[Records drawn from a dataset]
Transcription factor: TBPL1 (TATA-box binding protein like 1)
Species: Homo sapiens
Database: ChEA3 tissue library, heart
Content: genes co-expressed with the factor in samples of this tissue

Co-expressed genes (300):
DIMT1, CHMP2B, FAM3C, SFT2D1, ATG12, SUMO1, TMCO1, VCF1, EIF3J, TSN, GTF2F2, RAB1A, CAAP1, GOLT1B, ATG5, KCMF1, PUS3, EI24, SYF2, RAB11A, UFM1, AK6, SMNDC1, ERP44, EEF1AKMT1,
RBM7, PSMA4, MEAF6, AAGAB, TENT4B, CNOT7, CHMP5, CNIH4, ZCCHC10, DRAM2, DNAJC25, PPP2R5E, CNIH1, UBL3, RIPK2, SS18L2, GGPS1, TCP1, ZCRB1, POMP, ANKRD49, RTRAF, ZC3H15, C1orf52, URI1,
SNRNP27, ANAPC10, GGNBP2, SDF2, PHAX, SREK1IP1, FRG1, PERP, CCDC174, AIDA, TM9SF2, NUFIP1, FBXO45, TRMT6, CTBP2, CRIPT, ZBED11, MED7, TEX30, CCNY, DNAJC8, TRMT10C, C18ORF21, ALG5, CETN2,
IER3IP1, CWC27, DERL2, DNAJC2, ATG4C, PGRMC2, ABRAXAS2, PDCD2, CEP15, GTF2H5, C1D, YWHAB, OSER1, EIF2S2, OGFOD1, AP3S1, RAB9A, PWP1, DENR, ALG2, RWDD4, CDK7, ZNF706, SRP72, SPART,
SUB1, EBAG9, ATMIN, ZCCHC9, GTPBP8, MRPL13, RNF7, METTL5, MBD4, PSMA5, MTFR1, FBXO33, SPCS2, GSKIP, ORMDL2, ESF1, UQCC6, UBE2D3, GOLPH3L, SERP1, BUB3, CCDC28A, BLOC1S2, LSM8, C8orf76,
DBR1, DYNC1I2, MESD, BRIX1, TMEM243, RABIF, SPTSSA, CENPQ, TYW2, TOMM22, POLR3H, TM2D2, LSM6, PPIL4, TMA16, TMEM79, MRPL3, DENND10, NAT1, GTPBP4, HINT1, CYP2R1, CCDC59, ORMDL1, AGA,
EIF2AK1, RHEB, YEATS4, PPP1R8, YME1L1, C10orf88, ACP1, ARMC1, MRPL51, ISY1, DDX27, APTX, NGDN, ARF6, IFT25, CWC22, RLIG1, MZT1, TFB1M, TXNDC9, PPP3CA, UBLCP1, RPL36AL, TXN, GMCL1,
METAP2, PSMD1, ALG6, BID, SNRPB2, SAV1, MORN2, TTF1, PSMG2, DORIP1, VAPA, ENY2, EXOSC3, MED10, NDFIP2, ARL3, LAMTOR3, TSLIG3B, PFDN4, USP14, HARBI1, DCAF13, PIGM, TXNL4A, SHLD3,
KATNA1, NKAPD1, WIPF2, TAF13, ALKBH1, POLR1F, ANKRA2, FBXO11, NUDCD2, GSPT2, PDCL, TLK1, LMAN1, RBIS, STK24, PIN4, RPAP3, ARFIP1, PRPF40A, TAF5, CREBL2, RPF1, RPP40, JAGN1, EMC8,
BFAR, FBXO4, MTMR2, MEA1, IFT52, PYROXD1, SYS1, MTDH, B3GNT2, SNX24, RPS27L, FRG1CP, PSMC6, SEC61G, RAE1, GNAQ, ABI1, NSA2, ARL6IP6, PNO1, SNRPG, SSR1, TIMM17A, THAP1, TP53RK,
NOL7, RNF170, KDSR, NIP7, CISD2, DYNLT3, CHCHD1, HPF1, CNOT9, RWDD1, RER1, PSENEN, PIGX, VPS4B, SPATS2L, APEX2, PSMC1, CEP20, LTV1, POLR2K, SEC61B, ING2, UNC50, VCF2, GRSF1,
YARS2, ADK, IMMP2L, SMIM15, ETF1, ATP6V1E2, CMC1, OPN3, MAP3K7, NUCB2, SELENOT, HIKESHI, SUMO2, BLOC1S5, TMX1, ODR4, PSMD5, COMMD6, MFF, GPATCH11, ERG28, NDUFC2, PRELID3B, APOBEC3C, RCN2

▸ **Work item**
The data must be output in full, exactly as given.

▸ **Task result**
Transcription factor: TBPL1 (TATA-box binding protein like 1)
Species: Homo sapiens
Database: ChEA3 tissue library, heart
Content: genes co-expressed with the factor in samples of this tissue

Co-expressed genes (300):
DIMT1, CHMP2B, FAM3C, SFT2D1, ATG12, SUMO1, TMCO1, VCF1, EIF3J, TSN, GTF2F2, RAB1A, CAAP1, GOLT1B, ATG5, KCMF1, PUS3, EI24, SYF2, RAB11A, UFM1, AK6, SMNDC1, ERP44, EEF1AKMT1,
RBM7, PSMA4, MEAF6, AAGAB, TENT4B, CNOT7, CHMP5, CNIH4, ZCCHC10, DRAM2, DNAJC25, PPP2R5E, CNIH1, UBL3, RIPK2, SS18L2, GGPS1, TCP1, ZCRB1, POMP, ANKRD49, RTRAF, ZC3H15, C1orf52, URI1,
SNRNP27, ANAPC10, GGNBP2, SDF2, PHAX, SREK1IP1, FRG1, PERP, CCDC174, AIDA, TM9SF2, NUFIP1, FBXO45, TRMT6, CTBP2, CRIPT, ZBED11, MED7, TEX30, CCNY, DNAJC8, TRMT10C, C18ORF21, ALG5, CETN2,
IER3IP1, CWC27, DERL2, DNAJC2, ATG4C, PGRMC2, ABRAXAS2, PDCD2, CEP15, GTF2H5, C1D, YWHAB, OSER1, EIF2S2, OGFOD1, AP3S1, RAB9A, PWP1, DENR, ALG2, RWDD4, CDK7, ZNF706, SRP72, SPART,
SUB1, EBAG9, ATMIN, ZCCHC9, GTPBP8, MRPL13, RNF7, METTL5, MBD4, PSMA5, MTFR1, FBXO33, SPCS2, GSKIP, ORMDL2, ESF1, UQCC6, UBE2D3, GOLPH3L, SERP1, BUB3, CCDC28A, BLOC1S2, LSM8, C8orf76,
DBR1, DYNC1I2, MESD, BRIX1, TMEM243, RABIF, SPTSSA, CENPQ, TYW2, TOMM22, POLR3H, TM2D2, LSM6, PPIL4, TMA16, TMEM79, MRPL3, DENND10, NAT1, GTPBP4, HINT1, CYP2R1, CCDC59, ORMDL1, AGA,
EIF2AK1, RHEB, YEATS4, PPP1R8, YME1L1, C10orf88, ACP1, ARMC1, MRPL51, ISY1, DDX27, APTX, NGDN, ARF6, IFT25, CWC22, RLIG1, MZT1, TFB1M, TXNDC9, PPP3CA, UBLCP1, RPL36AL, TXN, GMCL1,
METAP2, PSMD1, ALG6, BID, SNRPB2, SAV1, MORN2, TTF1, PSMG2, DORIP1, VAPA, ENY2, EXOSC3, MED10, NDFIP2, ARL3, LAMTOR3, TSLIG3B, PFDN4, USP14, HARBI1, DCAF13, PIGM, TXNL4A, SHLD3,
KATNA1, NKAPD1, WIPF2, TAF13, ALKBH1, POLR1F, ANKRA2, FBXO11, NUDCD2, GSPT2, PDCL, TLK1, LMAN1, RBIS, STK24, PIN4, RPAP3, ARFIP1, PRPF40A, TAF5, CREBL2, RPF1, RPP40, JAGN1, EMC8,
BFAR, FBXO4, MTMR2, MEA1, IFT52, PYROXD1, SYS1, MTDH, B3GNT2, SNX24, RPS27L, FRG1CP, PSMC6, SEC61G, RAE1, GNAQ, ABI1, NSA2, ARL6IP6, PNO1, SNRPG, SSR1, TIMM17A, THAP1, TP53RK,
NOL7, RNF170, KDSR, NIP7, CISD2, DYNLT3, CHCHD1, HPF1, CNOT9, RWDD1, RER1, PSENEN, PIGX, VPS4B, SPATS2L, APEX2, PSMC1, CEP20, LTV1, POLR2K, SEC61B, ING2, UNC50, VCF2, GRSF1,
YARS2, ADK, IMMP2L, SMIM15, ETF1, ATP6V1E2, CMC1, OPN3, MAP3K7, NUCB2, SELENOT, HIKESHI, SUMO2, BLOC1S5, TMX1, ODR4, PSMD5, COMMD6, MFF, GPATCH11, ERG28, NDUFC2, PRELID3B, APOBEC3C, RCN2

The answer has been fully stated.